Barrionuevo, who in that session postulated the need for “the production system to be sustainable from an environmental point of view as well,” trusts that the inventory, as a precision instrument, will be the way out of “the dogmas.” On the contrary, Spataro believes that the existence of a provincial inventory reflects the “fear” of the political power that there is a “coordinated process from the Nation with a strong scientific methodology, which implies that there are more wetlands than those that the province wants recognize”.

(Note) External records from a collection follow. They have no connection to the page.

De Novo Triacylglycerol Biosynthesis TG(20:2(11Z,14Z)/20:2(11Z,14Z)/22:0) (SMP0091751, PW092772)

Organism: Rattus norvegicus
Category: Metabolic

Steps:
1. NADH + Dihydroxyacetone phosphate + Hydrogen Ion => NAD + Glycerol 3-phosphate; catalysed by Glycerol-3-phosphate dehydrogenase [NAD(+)], cytoplasmic (Gpd1l)
2. Eicosadienoyl-CoA + Glycerol 3-phosphate => Coenzyme A + LPA(20:2(11Z,14Z)/0:0); catalysed by Glycerol-3-phosphate acyltransferase 2, mitochondrial (Gpat2)
3. Transport: LPA(20:2(11Z,14Z)/0:0) [Mitochondrial Outer Membrane] => LPA(20:2(11Z,14Z)/0:0) [Endoplasmic Reticulum Membrane]
4. Eicosadienoyl-CoA + LPA(20:2(11Z,14Z)/0:0) => Coenzyme A + PA(20:2(11Z,14Z)/20:2(11Z,14Z)); catalysed by 1-acylglycerol-3-phosphate O-acyltransferase 1
5. Water + PA(20:2(11Z,14Z)/20:2(11Z,14Z)) => DG(20:2(11Z,14Z)/20:2(11Z,14Z)/0:0) + Phosphate; catalysed by Lipin 2
6. Docosanoyl-CoA + DG(20:2(11Z,14Z)/20:2(11Z,14Z)/0:0) => Coenzyme A + TG(20:2(11Z,14Z)/20:2(11Z,14Z)/22:0); catalysed by Diacylglycerol O-acyltransferase (Dgat1)

Linked pathways:
Glycolysis via Dihydroxyacetone phosphate

Proteins:
Glycerol-3-phosphate dehydrogenase [NAD(+)] (Gpd1l, D3ZAP9); Glycerol-3-phosphate acyltransferase 2, mitochondrial (Gpat2, D3ZI76); 1-acylglycerol-3-phosphate O-acyltransferase 1; Lipin 2; Diacylglycerol O-acyltransferase 1 (Dgat1, Q9ERM3)

Metabolites:
Coenzyme A; DG(20:2(11Z,14Z)/20:2(11Z,14Z)/0:0); Dihydroxyacetone phosphate; Docosanoyl-CoA; Eicosadienoyl-CoA; Glycerol 3-phosphate; Hydrogen Ion; LPA(20:2(11Z,14Z)/0:0); NAD; NADH; PA(20:2(11Z,14Z)/20:2(11Z,14Z)); Phosphate; TG(20:2(11Z,14Z)/20:2(11Z,14Z)/22:0); Water

Summary:
A triglyceride (TG, triacylglycerol, TAG, or triacylglyceride) is an ester derived from glycerol and three fatty acids. Triglycerides are the main constituents of body fat in humans and other animals, as well as vegetable fat. They are also present in the blood to enable the bidirectional transference of adipose fat and blood glucose from the liver, and are a major component of human skin oils (Wikipedia). De novo biosynthesis of triglycerides is also known as the phosphatidic acid pathway, and it is mainly associated with the liver and adipose tissue. All membrane-localized enzymes are coloured dark green in the image. First, dihydroxyacetone phosphate (or glycerone phosphate) from glycolysis is used by the cytosolic enzyme glycerol-3-phosphate dehydrogenase [NAD(+)] to synthesize sn-glycerol 3-phosphate. Second, the mitochondrial outer membrane enzyme glycerol-3-phosphate acyltransferase esterifies an acyl-group to the sn-1 position of sn-glycerol 3-phosphate to form 1-acyl-sn-glycerol 3-phosphate (lysophosphatidic acid or LPA). The next three steps are localized to the endoplasmic reticulum membrane. The enzyme 1-acyl-sn-glycerol-3-phosphate acyltransferase converts LPA into phosphatidic acid (1,2-diacyl-sn-glycerol 3-phosphate) by esterifying an acyl-group to the sn-2 position of the glycerol backbone. Next, magnesium-dependent phosphatidate phosphatase catalyzes the conversion of phosphatidic acid into diacylglycerol. Last, the enzyme diacylglycerol O-acyltransferase synthesizes triacylglycerol from diacylglycerol and a fatty acyl-CoA.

Background: the Pino Solanas project

There is a precedent for that Senate resolution. The environmental lawyer tells it Enrique Vialewho worked with Sunshine Pine when the legislator presented the project in Congress in 2016. He also detected the fierce opposition of the senators from Corrientes. And in fact, in the third and last attempt for the sanction of the law, the text was stalled in a commission chaired then by a Corrientes, José Ruiz Aragón (FdT), the one of Agriculture. Viale assures that the one on wetlands is “the most lobbed law in history”, above the one on forests and glaciers.

Losses caused by fires

“A wetlands law would not have stopped all this. Nobody can know if the fires had not occurred, because there is also drought and climate change, but surely it would be better if it existed, even for production. A law orders the territory and the productive activities on these ecosystems, without prohibiting them. Wetlands act as firebreaks, they are sponges that provide water in times of drought and remove it in times of excess water. Its conservation is key to confronting climate change”, explains Viale. And he adds: “They always tell us that the law for entering the provinces. The devastating fires in Corrientes are the best and saddest example that destroying the environment is economically very negative: there is talk of losses of 75 billion pesos”.

A few in their extreme arrogance invented the path of their own destruction. In their ambition they want the citizens to pay for this through production recovery funds. All the money and public transfers must go to guarantee environmental restoration, peasant settlers and affected communities, firefighters, and promote a true fire management plan, based on the implementation of the Wetlands Law,” concludes Spataro.